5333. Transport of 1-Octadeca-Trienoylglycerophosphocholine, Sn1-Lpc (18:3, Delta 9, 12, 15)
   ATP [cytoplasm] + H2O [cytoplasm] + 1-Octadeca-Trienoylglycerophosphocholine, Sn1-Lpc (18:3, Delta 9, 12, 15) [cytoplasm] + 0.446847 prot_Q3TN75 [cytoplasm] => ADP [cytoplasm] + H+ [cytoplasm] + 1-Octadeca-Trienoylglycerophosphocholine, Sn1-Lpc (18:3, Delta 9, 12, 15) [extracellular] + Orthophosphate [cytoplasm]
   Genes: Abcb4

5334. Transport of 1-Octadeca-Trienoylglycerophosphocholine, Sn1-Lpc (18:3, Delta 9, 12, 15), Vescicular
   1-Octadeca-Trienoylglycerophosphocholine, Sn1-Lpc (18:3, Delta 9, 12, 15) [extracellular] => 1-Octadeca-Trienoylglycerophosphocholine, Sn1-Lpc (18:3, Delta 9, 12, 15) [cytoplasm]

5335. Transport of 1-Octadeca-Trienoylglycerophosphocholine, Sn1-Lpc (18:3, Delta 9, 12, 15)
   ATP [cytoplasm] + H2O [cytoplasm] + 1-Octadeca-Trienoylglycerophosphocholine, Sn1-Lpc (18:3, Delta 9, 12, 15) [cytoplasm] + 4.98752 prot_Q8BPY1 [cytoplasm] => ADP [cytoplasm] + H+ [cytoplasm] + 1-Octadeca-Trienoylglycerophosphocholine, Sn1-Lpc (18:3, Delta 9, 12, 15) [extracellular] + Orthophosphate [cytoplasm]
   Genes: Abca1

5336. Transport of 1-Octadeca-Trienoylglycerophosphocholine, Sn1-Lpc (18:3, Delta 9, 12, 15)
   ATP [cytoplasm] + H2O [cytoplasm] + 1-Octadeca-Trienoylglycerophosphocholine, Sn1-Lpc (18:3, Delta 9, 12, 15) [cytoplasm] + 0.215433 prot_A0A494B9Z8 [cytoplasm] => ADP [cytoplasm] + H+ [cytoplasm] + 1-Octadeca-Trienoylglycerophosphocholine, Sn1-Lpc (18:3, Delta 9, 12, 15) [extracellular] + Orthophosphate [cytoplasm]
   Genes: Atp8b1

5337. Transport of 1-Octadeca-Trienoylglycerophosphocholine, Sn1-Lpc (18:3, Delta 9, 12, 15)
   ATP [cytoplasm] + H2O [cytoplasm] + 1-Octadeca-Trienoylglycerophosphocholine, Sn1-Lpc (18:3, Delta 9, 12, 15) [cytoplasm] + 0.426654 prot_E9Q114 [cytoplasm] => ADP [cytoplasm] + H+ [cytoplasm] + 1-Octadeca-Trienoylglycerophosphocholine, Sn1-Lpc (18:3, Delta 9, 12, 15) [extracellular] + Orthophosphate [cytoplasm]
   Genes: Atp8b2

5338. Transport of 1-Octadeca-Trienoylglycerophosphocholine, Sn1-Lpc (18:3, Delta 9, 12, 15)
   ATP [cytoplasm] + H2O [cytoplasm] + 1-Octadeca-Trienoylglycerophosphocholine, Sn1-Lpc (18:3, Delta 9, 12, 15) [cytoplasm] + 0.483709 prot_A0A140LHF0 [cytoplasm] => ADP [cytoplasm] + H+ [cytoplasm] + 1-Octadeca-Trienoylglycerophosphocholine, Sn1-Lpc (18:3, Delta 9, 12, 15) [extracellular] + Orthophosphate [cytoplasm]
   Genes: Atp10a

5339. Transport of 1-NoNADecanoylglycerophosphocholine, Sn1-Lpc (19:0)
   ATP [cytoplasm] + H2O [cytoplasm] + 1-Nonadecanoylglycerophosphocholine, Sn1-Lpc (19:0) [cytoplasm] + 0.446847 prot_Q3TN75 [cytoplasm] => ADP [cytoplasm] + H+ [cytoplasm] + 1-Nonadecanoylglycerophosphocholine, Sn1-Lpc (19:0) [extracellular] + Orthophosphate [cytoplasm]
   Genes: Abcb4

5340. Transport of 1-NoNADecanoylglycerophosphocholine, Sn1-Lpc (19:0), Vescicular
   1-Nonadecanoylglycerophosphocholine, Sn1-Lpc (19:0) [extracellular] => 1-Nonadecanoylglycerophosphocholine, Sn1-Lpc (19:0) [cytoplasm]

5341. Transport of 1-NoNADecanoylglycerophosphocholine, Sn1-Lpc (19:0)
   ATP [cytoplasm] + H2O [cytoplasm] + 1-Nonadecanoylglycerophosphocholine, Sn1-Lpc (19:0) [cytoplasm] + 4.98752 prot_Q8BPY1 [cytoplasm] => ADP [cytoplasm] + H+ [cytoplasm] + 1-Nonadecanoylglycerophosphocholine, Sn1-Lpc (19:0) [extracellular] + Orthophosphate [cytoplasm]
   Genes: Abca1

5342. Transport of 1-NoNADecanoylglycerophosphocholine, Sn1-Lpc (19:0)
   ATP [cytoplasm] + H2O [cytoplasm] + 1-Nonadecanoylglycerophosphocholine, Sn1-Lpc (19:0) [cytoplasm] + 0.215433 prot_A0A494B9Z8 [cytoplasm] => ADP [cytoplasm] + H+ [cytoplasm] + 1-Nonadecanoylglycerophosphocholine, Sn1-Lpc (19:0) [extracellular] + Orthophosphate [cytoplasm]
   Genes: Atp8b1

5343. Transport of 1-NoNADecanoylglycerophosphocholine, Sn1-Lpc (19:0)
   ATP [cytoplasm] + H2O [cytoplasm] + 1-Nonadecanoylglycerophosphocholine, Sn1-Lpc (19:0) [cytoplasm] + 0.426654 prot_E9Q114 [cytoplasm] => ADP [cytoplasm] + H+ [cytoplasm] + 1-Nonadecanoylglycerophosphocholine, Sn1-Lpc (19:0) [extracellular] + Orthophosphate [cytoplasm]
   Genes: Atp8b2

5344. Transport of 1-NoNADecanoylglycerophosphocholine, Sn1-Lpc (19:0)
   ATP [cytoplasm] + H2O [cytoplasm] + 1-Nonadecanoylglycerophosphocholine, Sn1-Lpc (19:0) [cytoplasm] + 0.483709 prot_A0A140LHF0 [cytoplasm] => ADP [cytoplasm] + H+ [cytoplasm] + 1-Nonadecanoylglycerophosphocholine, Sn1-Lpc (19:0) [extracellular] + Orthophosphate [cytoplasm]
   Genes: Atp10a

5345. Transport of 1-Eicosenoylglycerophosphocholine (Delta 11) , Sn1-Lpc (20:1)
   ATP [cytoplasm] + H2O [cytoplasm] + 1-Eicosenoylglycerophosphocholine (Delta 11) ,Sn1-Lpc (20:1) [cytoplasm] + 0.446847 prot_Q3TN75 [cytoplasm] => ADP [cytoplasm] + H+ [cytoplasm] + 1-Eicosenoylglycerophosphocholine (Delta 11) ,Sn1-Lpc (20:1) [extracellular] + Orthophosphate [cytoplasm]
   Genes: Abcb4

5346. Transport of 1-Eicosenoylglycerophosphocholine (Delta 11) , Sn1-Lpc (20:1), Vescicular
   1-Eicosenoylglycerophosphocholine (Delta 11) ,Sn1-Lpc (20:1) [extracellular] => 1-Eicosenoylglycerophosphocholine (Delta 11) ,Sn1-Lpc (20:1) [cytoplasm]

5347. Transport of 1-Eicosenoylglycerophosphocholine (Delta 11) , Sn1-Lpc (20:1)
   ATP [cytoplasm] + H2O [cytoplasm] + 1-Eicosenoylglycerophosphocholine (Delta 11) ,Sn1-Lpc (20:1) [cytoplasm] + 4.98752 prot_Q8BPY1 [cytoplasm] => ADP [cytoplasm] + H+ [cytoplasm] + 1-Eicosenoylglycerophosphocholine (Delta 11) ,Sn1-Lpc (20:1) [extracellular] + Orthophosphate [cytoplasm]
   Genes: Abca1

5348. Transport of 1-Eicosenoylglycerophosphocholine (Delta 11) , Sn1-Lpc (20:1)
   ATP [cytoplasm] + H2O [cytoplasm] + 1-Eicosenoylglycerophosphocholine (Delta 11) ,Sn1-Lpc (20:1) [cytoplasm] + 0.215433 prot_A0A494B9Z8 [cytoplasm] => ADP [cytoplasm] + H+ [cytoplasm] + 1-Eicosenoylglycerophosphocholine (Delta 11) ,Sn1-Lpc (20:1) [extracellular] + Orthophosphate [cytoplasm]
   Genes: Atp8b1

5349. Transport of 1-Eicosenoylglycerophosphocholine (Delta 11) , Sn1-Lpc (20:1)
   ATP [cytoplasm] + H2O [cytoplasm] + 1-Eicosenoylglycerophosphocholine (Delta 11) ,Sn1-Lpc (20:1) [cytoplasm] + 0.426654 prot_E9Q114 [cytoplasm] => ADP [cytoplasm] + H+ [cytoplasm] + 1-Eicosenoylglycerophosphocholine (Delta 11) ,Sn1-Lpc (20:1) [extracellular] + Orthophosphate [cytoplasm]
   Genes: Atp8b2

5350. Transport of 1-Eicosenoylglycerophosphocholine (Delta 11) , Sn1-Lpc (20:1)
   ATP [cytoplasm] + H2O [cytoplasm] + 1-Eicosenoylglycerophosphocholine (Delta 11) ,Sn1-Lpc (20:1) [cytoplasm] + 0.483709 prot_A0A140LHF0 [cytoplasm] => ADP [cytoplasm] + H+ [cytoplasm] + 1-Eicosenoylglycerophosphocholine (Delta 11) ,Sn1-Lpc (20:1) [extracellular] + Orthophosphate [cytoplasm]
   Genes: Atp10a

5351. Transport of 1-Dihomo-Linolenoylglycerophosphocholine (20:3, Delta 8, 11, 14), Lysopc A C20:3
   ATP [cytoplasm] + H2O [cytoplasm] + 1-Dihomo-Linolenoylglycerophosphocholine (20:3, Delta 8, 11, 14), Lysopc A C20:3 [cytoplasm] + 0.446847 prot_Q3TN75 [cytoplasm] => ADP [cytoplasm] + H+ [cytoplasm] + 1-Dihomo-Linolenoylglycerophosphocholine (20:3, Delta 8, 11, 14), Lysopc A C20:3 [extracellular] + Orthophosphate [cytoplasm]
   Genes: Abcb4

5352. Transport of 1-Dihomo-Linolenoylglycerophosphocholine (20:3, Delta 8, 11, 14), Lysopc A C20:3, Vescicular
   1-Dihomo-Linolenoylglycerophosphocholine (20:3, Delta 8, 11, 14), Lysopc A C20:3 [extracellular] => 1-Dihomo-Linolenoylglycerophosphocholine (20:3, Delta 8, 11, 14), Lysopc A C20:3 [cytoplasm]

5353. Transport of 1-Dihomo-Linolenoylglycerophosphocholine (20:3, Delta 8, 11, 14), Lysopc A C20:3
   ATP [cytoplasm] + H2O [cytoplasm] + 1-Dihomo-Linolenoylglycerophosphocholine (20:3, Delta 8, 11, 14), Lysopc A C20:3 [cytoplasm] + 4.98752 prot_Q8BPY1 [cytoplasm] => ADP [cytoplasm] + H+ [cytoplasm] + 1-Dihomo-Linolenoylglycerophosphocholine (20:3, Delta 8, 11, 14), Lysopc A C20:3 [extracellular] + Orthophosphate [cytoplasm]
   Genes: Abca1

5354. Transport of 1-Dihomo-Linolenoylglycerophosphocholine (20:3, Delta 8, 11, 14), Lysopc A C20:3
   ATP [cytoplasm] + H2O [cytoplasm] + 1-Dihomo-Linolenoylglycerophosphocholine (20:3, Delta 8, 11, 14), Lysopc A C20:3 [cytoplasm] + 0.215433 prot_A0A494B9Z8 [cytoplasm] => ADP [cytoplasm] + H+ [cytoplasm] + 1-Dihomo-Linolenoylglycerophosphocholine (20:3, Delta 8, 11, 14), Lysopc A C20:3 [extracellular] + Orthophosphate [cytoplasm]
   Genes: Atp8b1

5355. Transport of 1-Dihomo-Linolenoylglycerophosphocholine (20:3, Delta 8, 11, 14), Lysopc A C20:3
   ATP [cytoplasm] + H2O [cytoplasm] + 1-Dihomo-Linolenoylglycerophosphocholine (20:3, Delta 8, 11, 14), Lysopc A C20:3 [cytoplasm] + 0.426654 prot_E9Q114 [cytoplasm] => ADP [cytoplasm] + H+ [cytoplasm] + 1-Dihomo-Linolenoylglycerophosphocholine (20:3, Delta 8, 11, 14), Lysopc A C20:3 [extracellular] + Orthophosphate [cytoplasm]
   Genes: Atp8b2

-.-.-

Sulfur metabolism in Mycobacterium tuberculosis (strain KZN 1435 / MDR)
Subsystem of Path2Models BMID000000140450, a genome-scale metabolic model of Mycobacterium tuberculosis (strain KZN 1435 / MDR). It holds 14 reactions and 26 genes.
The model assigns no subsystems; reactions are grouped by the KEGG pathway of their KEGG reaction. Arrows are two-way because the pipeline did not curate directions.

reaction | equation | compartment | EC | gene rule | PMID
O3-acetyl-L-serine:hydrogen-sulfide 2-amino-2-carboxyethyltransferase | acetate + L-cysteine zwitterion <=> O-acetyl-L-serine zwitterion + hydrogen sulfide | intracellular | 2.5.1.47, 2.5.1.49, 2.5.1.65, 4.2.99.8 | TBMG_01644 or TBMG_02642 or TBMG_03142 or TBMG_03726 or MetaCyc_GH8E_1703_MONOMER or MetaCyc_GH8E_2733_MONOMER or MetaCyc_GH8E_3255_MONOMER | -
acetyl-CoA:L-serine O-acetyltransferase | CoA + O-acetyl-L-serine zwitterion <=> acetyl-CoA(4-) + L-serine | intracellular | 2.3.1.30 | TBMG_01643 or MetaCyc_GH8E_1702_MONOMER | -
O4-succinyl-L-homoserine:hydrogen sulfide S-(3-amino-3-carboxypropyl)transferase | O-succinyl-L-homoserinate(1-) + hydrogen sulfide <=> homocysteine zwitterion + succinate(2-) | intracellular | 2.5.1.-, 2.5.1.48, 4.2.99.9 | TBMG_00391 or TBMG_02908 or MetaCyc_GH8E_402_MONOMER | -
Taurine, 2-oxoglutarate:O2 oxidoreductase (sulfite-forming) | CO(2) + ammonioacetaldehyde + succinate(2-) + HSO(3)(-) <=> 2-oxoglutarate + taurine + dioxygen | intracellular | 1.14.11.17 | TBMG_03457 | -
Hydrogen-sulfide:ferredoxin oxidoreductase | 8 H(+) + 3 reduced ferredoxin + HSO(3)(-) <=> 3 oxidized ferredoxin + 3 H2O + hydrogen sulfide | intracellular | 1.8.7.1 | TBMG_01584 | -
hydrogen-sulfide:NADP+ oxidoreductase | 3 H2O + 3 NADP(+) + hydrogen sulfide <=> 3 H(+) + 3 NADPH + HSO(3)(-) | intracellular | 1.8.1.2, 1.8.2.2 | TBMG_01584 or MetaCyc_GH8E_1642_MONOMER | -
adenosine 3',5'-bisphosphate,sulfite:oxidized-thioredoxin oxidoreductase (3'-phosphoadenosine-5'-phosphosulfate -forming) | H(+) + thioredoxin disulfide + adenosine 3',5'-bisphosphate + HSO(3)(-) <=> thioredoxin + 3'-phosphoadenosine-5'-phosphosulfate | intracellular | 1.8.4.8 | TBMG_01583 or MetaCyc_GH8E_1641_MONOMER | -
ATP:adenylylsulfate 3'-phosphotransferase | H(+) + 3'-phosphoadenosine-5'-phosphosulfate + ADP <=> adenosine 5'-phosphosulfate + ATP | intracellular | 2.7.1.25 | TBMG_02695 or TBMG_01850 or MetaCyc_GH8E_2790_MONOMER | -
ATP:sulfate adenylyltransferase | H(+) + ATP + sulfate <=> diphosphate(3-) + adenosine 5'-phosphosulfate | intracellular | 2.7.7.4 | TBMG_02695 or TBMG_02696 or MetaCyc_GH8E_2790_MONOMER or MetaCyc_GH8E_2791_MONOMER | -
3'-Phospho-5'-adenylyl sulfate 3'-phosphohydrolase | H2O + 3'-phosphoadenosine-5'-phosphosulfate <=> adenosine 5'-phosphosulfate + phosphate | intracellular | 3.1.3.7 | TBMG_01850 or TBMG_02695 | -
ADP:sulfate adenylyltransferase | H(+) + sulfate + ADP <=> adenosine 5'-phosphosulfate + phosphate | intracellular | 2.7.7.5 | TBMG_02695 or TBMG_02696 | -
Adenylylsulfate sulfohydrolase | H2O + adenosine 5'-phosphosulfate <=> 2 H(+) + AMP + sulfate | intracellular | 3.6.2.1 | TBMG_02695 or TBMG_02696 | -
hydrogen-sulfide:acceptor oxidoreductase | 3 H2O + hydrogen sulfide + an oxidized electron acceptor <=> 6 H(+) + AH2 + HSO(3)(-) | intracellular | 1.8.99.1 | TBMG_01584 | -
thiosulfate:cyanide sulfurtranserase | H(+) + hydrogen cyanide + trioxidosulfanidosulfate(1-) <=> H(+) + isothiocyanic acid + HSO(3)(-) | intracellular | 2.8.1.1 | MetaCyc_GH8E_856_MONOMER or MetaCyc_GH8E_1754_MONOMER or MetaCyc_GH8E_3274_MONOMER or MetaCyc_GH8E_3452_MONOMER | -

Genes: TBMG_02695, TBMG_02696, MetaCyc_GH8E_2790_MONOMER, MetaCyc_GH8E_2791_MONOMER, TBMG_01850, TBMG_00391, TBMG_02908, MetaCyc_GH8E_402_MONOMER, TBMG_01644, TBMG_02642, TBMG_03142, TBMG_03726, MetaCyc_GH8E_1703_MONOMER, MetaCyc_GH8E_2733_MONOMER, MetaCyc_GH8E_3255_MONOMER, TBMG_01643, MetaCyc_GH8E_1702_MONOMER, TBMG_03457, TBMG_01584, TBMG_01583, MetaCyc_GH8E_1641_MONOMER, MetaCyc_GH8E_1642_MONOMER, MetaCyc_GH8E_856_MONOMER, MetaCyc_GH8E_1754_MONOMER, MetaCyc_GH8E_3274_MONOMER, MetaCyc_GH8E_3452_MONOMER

-.-.-

--- Task directions ---
All lines in the listing above from the line containing "5333. Transport of" to the line containing "5338. Transport of", inclusive, should be retyped exactly; no other lines should appear.

--- Exercise result ---
5333. Transport of 1-Octadeca-Trienoylglycerophosphocholine, Sn1-Lpc (18:3, Delta 9, 12, 15)
   ATP [cytoplasm] + H2O [cytoplasm] + 1-Octadeca-Trienoylglycerophosphocholine, Sn1-Lpc (18:3, Delta 9, 12, 15) [cytoplasm] + 0.446847 prot_Q3TN75 [cytoplasm] => ADP [cytoplasm] + H+ [cytoplasm] + 1-Octadeca-Trienoylglycerophosphocholine, Sn1-Lpc (18:3, Delta 9, 12, 15) [extracellular] + Orthophosphate [cytoplasm]
   Genes: Abcb4

5334. Transport of 1-Octadeca-Trienoylglycerophosphocholine, Sn1-Lpc (18:3, Delta 9, 12, 15), Vescicular
   1-Octadeca-Trienoylglycerophosphocholine, Sn1-Lpc (18:3, Delta 9, 12, 15) [extracellular] => 1-Octadeca-Trienoylglycerophosphocholine, Sn1-Lpc (18:3, Delta 9, 12, 15) [cytoplasm]

5335. Transport of 1-Octadeca-Trienoylglycerophosphocholine, Sn1-Lpc (18:3, Delta 9, 12, 15)
   ATP [cytoplasm] + H2O [cytoplasm] + 1-Octadeca-Trienoylglycerophosphocholine, Sn1-Lpc (18:3, Delta 9, 12, 15) [cytoplasm] + 4.98752 prot_Q8BPY1 [cytoplasm] => ADP [cytoplasm] + H+ [cytoplasm] + 1-Octadeca-Trienoylglycerophosphocholine, Sn1-Lpc (18:3, Delta 9, 12, 15) [extracellular] + Orthophosphate [cytoplasm]
   Genes: Abca1

5336. Transport of 1-Octadeca-Trienoylglycerophosphocholine, Sn1-Lpc (18:3, Delta 9, 12, 15)
   ATP [cytoplasm] + H2O [cytoplasm] + 1-Octadeca-Trienoylglycerophosphocholine, Sn1-Lpc (18:3, Delta 9, 12, 15) [cytoplasm] + 0.215433 prot_A0A494B9Z8 [cytoplasm] => ADP [cytoplasm] + H+ [cytoplasm] + 1-Octadeca-Trienoylglycerophosphocholine, Sn1-Lpc (18:3, Delta 9, 12, 15) [extracellular] + Orthophosphate [cytoplasm]
   Genes: Atp8b1

5337. Transport of 1-Octadeca-Trienoylglycerophosphocholine, Sn1-Lpc (18:3, Delta 9, 12, 15)
   ATP [cytoplasm] + H2O [cytoplasm] + 1-Octadeca-Trienoylglycerophosphocholine, Sn1-Lpc (18:3, Delta 9, 12, 15) [cytoplasm] + 0.426654 prot_E9Q114 [cytoplasm] => ADP [cytoplasm] + H+ [cytoplasm] + 1-Octadeca-Trienoylglycerophosphocholine, Sn1-Lpc (18:3, Delta 9, 12, 15) [extracellular] + Orthophosphate [cytoplasm]
   Genes: Atp8b2

5338. Transport of 1-Octadeca-Trienoylglycerophosphocholine, Sn1-Lpc (18:3, Delta 9, 12, 15)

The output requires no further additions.